_About this task_
Start at the first line of the listing below. Write out each line exactly, stopping after the one that contains "- D-glyceraldehyde +".

--- START ---

One subsystem of Path2Models BMID000000141971, a genome-scale metabolic model of Clostridium ljungdahlii (strain ATCC 55383 / DSM 13528 / PETC): 21 reactions and 33 genes.
The model assigns no subsystems; reactions are grouped by the KEGG pathway of their KEGG reaction. Arrows are two-way because the pipeline did not curate directions.

- D-fructofuranose 1,6-bisphosphate(4-) ⇌ D-glyceraldehyde 3-phosphate + glycerone phosphate in the intracellular. D-fructose-1,6-bisphosphate D-glyceraldehyde-3-phosphate-lyase (glycerone-phosphate-forming) (EC 4.1.2.13), encoded by CLJU_c00660 or CLJU_c02810 or MetaCyc_GHMO_66_MONOMER or MetaCyc_GHMO_281_MONOMER.
- glycerone phosphate ⇌ D-glyceraldehyde 3-phosphate in the intracellular. D-glyceraldehyde-3-phosphate aldose-ketose-isomerase (EC 5.3.1.1), encoded by CLJU_c39130 or MetaCyc_GHMO_3912_MONOMER.
- D-glyceraldehyde + glycerone phosphate ⇌ D-fructofuranose 1-phosphate(2-) in the intracellular. D-Fructose 1-phosphate D-glyceraldehyde-3-phosphate-lyase (EC 4.1.2.13), encoded by CLJU_c00660 or CLJU_c02810 or MetaCyc_GHMO_66_MONOMER or MetaCyc_GHMO_281_MONOMER.
- 2 H(+) + Protein histidine + D-fructofuranose 1-phosphate(2-) ⇌ beta-D-fructofuranose + Protein N(pi)-phospho-L-histidine in the intracellular. Protein-N(pai)-phosphohistidine:sugar N(pai)-phosphotransferase (EC 2.7.1.69), encoded by CLJU_c20590.
- alpha-D-glucose ⇌ beta-D-fructofuranose in the intracellular. alpha-D-Glucose aldose-ketose-isomerase (EC 5.3.1.5), encoded by CLJU_c18240.
- H(+) + ADP + D-fructofuranose 1-phosphate(2-) ⇌ beta-D-fructofuranose + ATP in the intracellular. ATP:D-fructose 1-phosphotransferase (EC 2.7.1.3), encoded by CLJU_c20590.
- H(+) + ADP + beta-D-fructofuranose 6-phosphate(2-) ⇌ beta-D-fructofuranose + ATP in the intracellular. ATP:D-fructose 6-phosphotransferase (EC 2.7.1.1, 2.7.1.4), encoded by MetaCyc_GHMO_2080_MONOMER.
- H(+) + D-fructofuranose 1,6-bisphosphate(4-) + ADP ⇌ ATP + D-fructofuranose 1-phosphate(2-) in the intracellular. ATP:D-fructose-1-phosphate 6-phosphotransferase (EC 2.7.1.56), encoded by CLJU_c20600 or MetaCyc_GHMO_2059_MONOMER.
- (S)-lactaldehyde + glycerone phosphate ⇌ L-rhamnulose 1-phosphate(2-) in the intracellular. L-Rhamnulose-1-phosphate lactaldehyde-lyase (EC 4.1.2.19), encoded by CLJU_c42590 or MetaCyc_GHMO_4258_MONOMER.
- H(+) + L-rhamnulose 1-phosphate(2-) + ADP ⇌ L-rhamnulose + ATP in the intracellular. ATP:L-rhamnulose 1-phosphotransferase (EC 2.7.1.5), encoded by CLJU_c42610 or MetaCyc_GHMO_4260_MONOMER.
- L-rhamnulose ⇌ L-rhamnopyranose in the intracellular. L-Rhamnose ketol-isomerase (EC 5.3.1.14), encoded by CLJU_c42600 or MetaCyc_GHMO_4259_MONOMER.
- L-rhamnofuranose ⇌ L-rhamnopyranose in the intracellular. R02438, no gene assigned.
- H(+) + D-fructofuranose 1,6-bisphosphate(4-) + ADP ⇌ ATP + beta-D-fructofuranose 6-phosphate(2-) in the intracellular. ATP:D-fructose-6-phosphate 1-phosphotransferase (EC 2.7.1.11), encoded by CLJU_c03250 or CLJU_c25790 or CLJU_c29050 or MetaCyc_GHMO_325_MONOMER or MetaCyc_GHMO_2578_MONOMER.
- H2O + D-fructofuranose 1,6-bisphosphate(4-) ⇌ beta-D-fructofuranose 6-phosphate(2-) + phosphate in the intracellular. D-Fructose-1,6-bisphosphate 1-phosphohydrolase (EC 3.1.3.11), encoded by CLJU_c29050 or CLJU_c03250 or CLJU_c25790 or MetaCyc_GHMO_2904_MONOMER.
- beta-D-fructofuranose 6-phosphate(2-) ⇌ D-mannopyranose 6-phosphate(2-) in the intracellular. D-mannose-6-phosphate aldose-ketose-isomerase (EC 5.3.1.8), encoded by CLJU_c05310 or CLJU_c39450 or MetaCyc_GHMO_3944_MONOMER.
- alpha-D-mannose 1-phosphate(2-) ⇌ D-mannopyranose 6-phosphate(2-) in the intracellular. D-mannose 6-phosphate 1,6-phosphomutase (EC 5.4.2.8), encoded by MetaCyc_GHMO_2905_MONOMER.
- H(+) + D-fructofuranose 1,6-bisphosphate(4-) + phosphate ⇌ diphosphate(3-) + beta-D-fructofuranose 6-phosphate(2-) in the intracellular. diphosphate:D-fructose-6-phosphate 1-phosphotransferase (EC 2.7.1.90), encoded by CLJU_c03250 or CLJU_c25790 or CLJU_c29050.
- H(+) + beta-D-fructofuranose 2,6-bisphosphate(4-) + ADP ⇌ ATP + beta-D-fructofuranose 6-phosphate(2-) in the intracellular. ATP:D-fructose-6-phosphate 2-phosphotransferase (EC 2.7.1.105, 2.7.1.11), encoded by MetaCyc_GHMO_2397_MONOMER.
- H(+) + GTP + alpha-D-mannose 1-phosphate(2-) ⇌ diphosphate(3-) + GDP-alpha-D-mannose in the intracellular. GTP:alpha-D-mannose-1-phosphate guanylyltransferase (EC 2.7.7.13), encoded by CLJU_c05310 or CLJU_c26540 or MetaCyc_GHMO_531_MONOMER.
- H(+) + GDP-alpha-D-mannose + phosphate ⇌ H(+) + GDP(2-) + alpha-D-mannose 1-phosphate(2-) in the intracellular. GDP:D-mannose-1-phosphate guanylyltransferase (EC 2.7.7.22), encoded by CLJU_c05310 or CLJU_c26540 or MetaCyc_GHMO_193_MONOMER or MetaCyc_GHMO_531_MONOMER or MetaCyc_GHMO_554_MONOMER.
- H(+) + NADPH + L-sorbose 1-phosphate ⇌ D-glucitol 6-phosphate + NADP(+) in the intracellular. R03234 (EC 1.1.1.-), encoded by CLJU_c23460.

Genes: CLJU_c00660, CLJU_c02810, MetaCyc_GHMO_66_MONOMER, MetaCyc_GHMO_281_MONOMER, CLJU_c39130, MetaCyc_GHMO_3912_MONOMER, CLJU_c03250, CLJU_c25790, CLJU_c29050, MetaCyc_GHMO_325_MONOMER, MetaCyc_GHMO_2578_MONOMER, MetaCyc_GHMO_2904_MONOMER, CLJU_c20590, CLJU_c18240, CLJU_c05310, CLJU_c39450, MetaCyc_GHMO_3944_MONOMER, CLJU_c26540, MetaCyc_GHMO_531_MONOMER, CLJU_c20600, MetaCyc_GHMO_2059_MONOMER, CLJU_c42600, MetaCyc_GHMO_4259_MONOMER, CLJU_c42610, MetaCyc_GHMO_4260_MONOMER, CLJU_c42590, MetaCyc_GHMO_4258_MONOMER, CLJU_c23460, MetaCyc_GHMO_193_MONOMER, MetaCyc_GHMO_554_MONOMER, MetaCyc_GHMO_2397_MONOMER, MetaCyc_GHMO_2080_MONOMER, MetaCyc_GHMO_2905_MONOMER

Subsystem: Fructose and mannose metabolism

--- END ---

_Expected output_
One subsystem of Path2Models BMID000000141971, a genome-scale metabolic model of Clostridium ljungdahlii (strain ATCC 55383 / DSM 13528 / PETC): 21 reactions and 33 genes.
The model assigns no subsystems; reactions are grouped by the KEGG pathway of their KEGG reaction. Arrows are two-way because the pipeline did not curate directions.

- D-fructofuranose 1,6-bisphosphate(4-) ⇌ D-glyceraldehyde 3-phosphate + glycerone phosphate in the intracellular. D-fructose-1,6-bisphosphate D-glyceraldehyde-3-phosphate-lyase (glycerone-phosphate-forming) (EC 4.1.2.13), encoded by CLJU_c00660 or CLJU_c02810 or MetaCyc_GHMO_66_MONOMER or MetaCyc_GHMO_281_MONOMER.
- glycerone phosphate ⇌ D-glyceraldehyde 3-phosphate in the intracellular. D-glyceraldehyde-3-phosphate aldose-ketose-isomerase (EC 5.3.1.1), encoded by CLJU_c39130 or MetaCyc_GHMO_3912_MONOMER.
- D-glyceraldehyde + glycerone phosphate ⇌ D-fructofuranose 1-phosphate(2-) in the intracellular. D-Fructose 1-phosphate D-glyceraldehyde-3-phosphate-lyase (EC 4.1.2.13), encoded by CLJU_c00660 or CLJU_c02810 or MetaCyc_GHMO_66_MONOMER or MetaCyc_GHMO_281_MONOMER.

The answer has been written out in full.